Although defendants also assert that they are likely to succeed on appeal because they are not violating the law, the Court has already found that defendants "openly and notoriously violate the law." Id. at 16. Defendants claim that the Court erred in its interpretation of "causing" with respect to the FDCA. Def. Motion to Stay, Dkt. # 30, at 6. Even if the Court were to utilize defendants' latest definition of "causing," as supplied by Black's Law Dictionary, the Court still finds defendants are agents that bring about the illegal importation of drugs. See Findings of Fact and Conclusions of Law, Dkt. # 28, at 4, 16. Therefore, with respect to violation of the law, the court finds that there is not a substantial likelihood defendants will succeed on appeal.

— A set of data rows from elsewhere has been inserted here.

AGORA2 Streptococcus agalactiae MRI Z1 023: Fatty acid biosynthesis
Organism: Streptococcus agalactiae MRI Z1 023
3 reactions and 1 gene.

- 3-Hydroxy-OPC4-CoA + NAD+ <=> 3-Oxo-OPC4-CoA + H+ + NADH in the cytosol. 3-Hydroxy-OPC4-CoA :NAD+ Oxidoreductase, encoded by SAG0141_RS115680.
- 3-Hydroxy-OPC6-CoA + NAD+ <=> 3-Oxo-OPC6-CoA + H+ + NADH in the cytosol. 3-Hydroxy-OPC6-CoA:NAD+ Oxidoreductase, encoded by SAG0141_RS115680.
- 3-Hydroxy-OPC8-CoA + NAD+ <=> 3-Oxo-OPC8-CoA + H+ + NADH in the cytosol. 3-Hydroxy-OPC8-CoA:NAD+ Oxidoreductase, encoded by SAG0141_RS115680.
PstKB (ampinzonv/PstKB): chlorophyll a biosynthesis II
Organism: an organism or community that the file does not name
3 reactions.
The model file names no subsystems; reactions are grouped by the subsystem or pathway that their identifiers have in BiGG, VMH, KEGG or MetaCyc.

- H+ + NADPH + GG-chl a -> NADP + dihydroGG-chl a in the d0. RXN-7664 (EC 1.3.1.-), no gene assigned.
- H+ + NADPH + dihydroGG-chl a -> NADP + tetrahydroGG-chl a in the d0. RXN-7665 (EC 1.3.1.-), no gene assigned.
- H+ + NADPH + tetrahydroGG-chl a <-> NADP + Chlorophyll a in the d0. RXN-7666 (EC 1.3.1.-), no gene assigned.
One subsystem of Lactobacillus parabuchneri strain FAM21829 (Tjmoutinho/Lactobacillus), a genome-scale metabolic model of Lentilactobacillus parabuchneri: 101 reactions and 102 genes.
The model file names no subsystems; reactions are grouped by the subsystem or pathway that their identifiers have in BiGG, VMH, KEGG or MetaCyc.

1. hydrogenase (ubiquinone-8: 2 protons), EC 1.18.99.1
   2 H+ [cytosol] + H2 [cytosol] + Ubiquinone-8 [cytosol] => 2 H+ [extracellular] + Ubiquinol-8 [cytosol]
   Genes: 152331_._19_._peg_._1615

2. L-methionine R-oxide transport via ABC system
   H2O [cytosol] + ATP [cytosol] + L-methionine R-oxide [extracellular] => ADP [cytosol] + Phosphate [cytosol] + H+ [cytosol] + L-methionine R-oxide [cytosol]
   Genes: (152331_._19_._peg_._1305 or 152331_._19_._peg_._2422) and (152331_._19_._peg_._1306 or 152331_._19_._peg_._2421)

3. Lead (Pb+2) ABC transporter
   H2O [cytosol] + ATP [cytosol] + Pb [cytosol] => ADP [cytosol] + Phosphate [cytosol] + H+ [cytosol] + Pb [extracellular]
   Genes: 152331_._19_._peg_._1438 or 152331_._19_._peg_._485 or 152331_._19_._peg_._631

4. glycine transport in/out via proton symport, EC 2.A.3.1.-
   Glycine [extracellular] + H+ [extracellular] <=> Glycine [cytosol] + H+ [cytosol]
   Genes: 152331_._19_._peg_._1941 or 152331_._19_._peg_._2345 or 152331_._19_._peg_._842

5. oligopeptide-transporting ATPase, EC 3.6.3.23, 3.A.1.5.-
   H2O [cytosol] + ATP [cytosol] + L-alanylglycine [extracellular] => ADP [cytosol] + Phosphate [cytosol] + H+ [cytosol] + L-alanylglycine [cytosol]
   Genes: (152331_._19_._peg_._1415 or 152331_._19_._peg_._995) or (152331_._19_._peg_._1413 or 152331_._19_._peg_._997) or (152331_._19_._peg_._1414 or 152331_._19_._peg_._2550 or 152331_._19_._peg_._994) or (152331_._19_._peg_._1290 or 152331_._19_._peg_._1410 or 152331_._19_._peg_._1411 or 152331_._19_._peg_._1969 or 152331_._19_._peg_._210 or 152331_._19_._peg_._2135 or 152331_._19_._peg_._234 or 152331_._19_._peg_._2549 or 152331_._19_._peg_._543 or 152331_._19_._peg_._584 or 152331_._19_._peg_._608 or 152331_._19_._peg_._674 or 152331_._19_._peg_._681 or 152331_._19_._peg_._710 or 152331_._19_._peg_._737 or 152331_._19_._peg_._771 or 152331_._19_._peg_._998)
334413.6 (emmamglass/PATHGENN): Sphingolipid metabolism
Organism: Finegoldia magna ATCC 29328
3 reactions and 3 genes.
The model file names no subsystems; reactions are grouped by the subsystem or pathway that their identifiers have in BiGG, VMH, KEGG or MetaCyc.

- Sulfatide + H2O <-> Cerebroside + Sulfate + H+ in the cytosol. Sulfatide sulfohydrolase (EC 3.1.6.1, 3.1.6.8), encoded by vir:X953_15095.
- 5-acetamido-3,5-dideoxy-D-glycero-beta-D-galacto-non-2-ulopyranosonate + Cerebroside <-> GM4 + H2O in the cytosol. Acylneuraminyl hydrolase (EC 3.2.1.18), encoded by tpyo:X956_00875.
- LacCer + H2O <-> alpha-D-Galactose + Glucocerebroside in the cytosol. R06099 (EC 3.2.1.23), encoded by sgw:D7D53_05520.

Genes: vir:X953_15095, tpyo:X956_00875, sgw:D7D53_05520
Path2Models BMID000000140242: Retinol metabolism
Organism: Treponema primitia (strain ATCC BAA-887 / DSM 12427 / ZAS-2)
1 reaction and 2 genes.
The model assigns no subsystems; reactions are grouped by the KEGG pathway of their KEGG reaction. Arrows are two-way because the pipeline did not curate directions.

reaction | equation | compartment | EC | gene rule | PMID
MNXR6164_i: retinyl-palmitate palmitohydrolase | H2O + all-trans-retinyl palmitate <-> H(+) + palmitate + all-trans-retinol | intracellular | 3.1.1.-, 3.1.1.1, 3.1.1.13, 3.1.1.21, 3.1.1.3, 3.1.1.64 | MetaCyc_GH5L_1162_MONOMER or MetaCyc_GH5L_2442_MONOMER | -

Genes: MetaCyc_GH5L_1162_MONOMER, MetaCyc_GH5L_2442_MONOMER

Next, defendants assert that the Court erred in not finding that the FDA's selective enforcement policy violates the equal protection clause. Def. Motion to Stay, Dkt. # 30, at 7. Defendants claim that because they did not make a claim of discrimination aimed at a "suspect class," they must show intentional or purposeful discrimination. Id. at 8, citing Cook v. Price, 566 F.2d 699, 701 (10th Cir.1977). Based on this standard, defendants allege that the Court erred "in not finding intentional or purposeful discrimination by the government." Although defendants cite to the portion of Cook which describes the requisite proof they must show, they fail to include the following sentence in Cook: "[m]ere failure to prosecute other offenders is no basis for a finding of denial of equal protection." Cook, 566 F.2d at 701. Because defendants' claim is based on an assertion that the plaintiff is intentionally and purposefully singling out them versus other entities, the Court finds defendants' argument is one which is not a basis for finding a denial of equal protection. Rather, the Court reiterates its finding that it is reasonable for the FDA "to marshal its limited resources against large-scale, commercial operations such as Rx Depot/Rx Canada rather than small-scale individual violators." Findings of Fact and Conclusions of Law, Dkt. # 28, at 19. Thus, the Court finds defendants are unlikely to prevail on appeal based on their argument concerning selective enforcement.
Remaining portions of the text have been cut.